[ExI] Glacier Geoengineering

Tom Nowell nebathenemi at yahoo.co.uk
Sat Feb 13 20:34:13 UTC 2010


Keith put numbers on pumping ocean water on to the East Antarctic plateau as follows:

Interesting concept though.  To put numbers on it, the area of the
earth is ~5.1 x 10E14 square meters.  3/4 of that is water, so ~3.8
10E15 square meters.  To lower the oceans by a meter in a year would
require pumping
at 1.21 x 10E7 cubic meters per second.

12,100,000 cubic meters per second.  Hmm  The flow of the Amazon is
219,000 cubic meters per second, so it would take 55 times the flow of
the Amazon.

Pumping it up some 3000 meters to the ice sheet would take
considerable energy, P=Q*g*h*1/pump efficiency (0.9).

1.21*10E7*9.8*3000/0.9 = 396 GW.  400 one GW reactors would do the
job.  (Please check this number.)

Keith

First, a quick double-check - wikipedia reckons ~3.61 x 10E14 square meters of earth's surface is ocean, so pretty close to Keith's figure.
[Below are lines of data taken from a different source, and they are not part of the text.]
Organism: Streptococcus pyogenes serotype M12 (strain MGAS2096)

Sub-pathway: sn-glycerol 3-phosphate from glycerol
Step 1 of 1: Glycerol kinase, gene glpK (MGAS2096_Spy1404), UniProt Q1JAF2, EC 2.7.1.30
  glycerol + ATP = sn-glycerol 3-phosphate + ADP + H(+) [RHEA:21644]
  Regulation: Activated by phosphorylation and inhibited by fructose 1,6-bisphosphate (FBP).
  Function: Key enzyme in the regulation of glycerol uptake and metabolism. Catalyzes the phosphorylation of glycerol to yield sn-glycerol 3-phosphate.
  Evidence for the pathway: by sequence model

Pathway: glycerol degradation via glycerol kinase pathway (polyol metabolism) in Streptococcus pyogenes serotype M12 (strain MGAS2096).
Glycerol degradation via glycerol kinase pathway in Dictyostelium discoideum (Social amoeba)

Class: Polyol metabolism

Sub-pathway: sn-glycerol 3-phosphate from glycerol
Step 1 of 1: Probable glycerol kinase, gene gk, UniProt Q54VT8, EC 2.7.1.30
  glycerol + ATP = sn-glycerol 3-phosphate + ADP + H(+) [RHEA:21644]

Sub-pathway: glycerone phosphate from sn-glycerol 3-phosphate (anaerobic route)
Step 1 of 1: Probable glycerol-3-phosphate dehydrogenase, mitochondrial, gene DDB_G0283951, UniProt Q54QC1, EC 1.1.5.3
  a quinone + sn-glycerol 3-phosphate = dihydroxyacetone phosphate + a quinol [RHEA:18977]
  Cofactors: FAD
  Location: Mitochondrion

I just plugged 3.61E14 / (60x60x24x365) to get 11,447,235 cubic meters per second, so within about 5% of Keith's figure. So, even with pumps converting 90% of energy going in to potential energy of the water, we're looking in the 350-400GW/yr range to do one meter/year.
 
But, do we really need to pump a whole meter in year? 1993 to 2003 had an average sea level rise of 3.1mm/year. The IPCC estimates 
http://www.ipcc.ch/publications_and_data/ar4/syr/en/spms3.html
come out at from 1.1m to 6.4m higher in 2090-99 compared to 1980-99. So, say we start planning now and are ready to start the pumping in ten years - 2020. Then we need to do 1.1m to 6.4m over 80 years. Let's say 4m as a middling figure - then instead of 400GW for 4 years, we can do 20GW over 80 years.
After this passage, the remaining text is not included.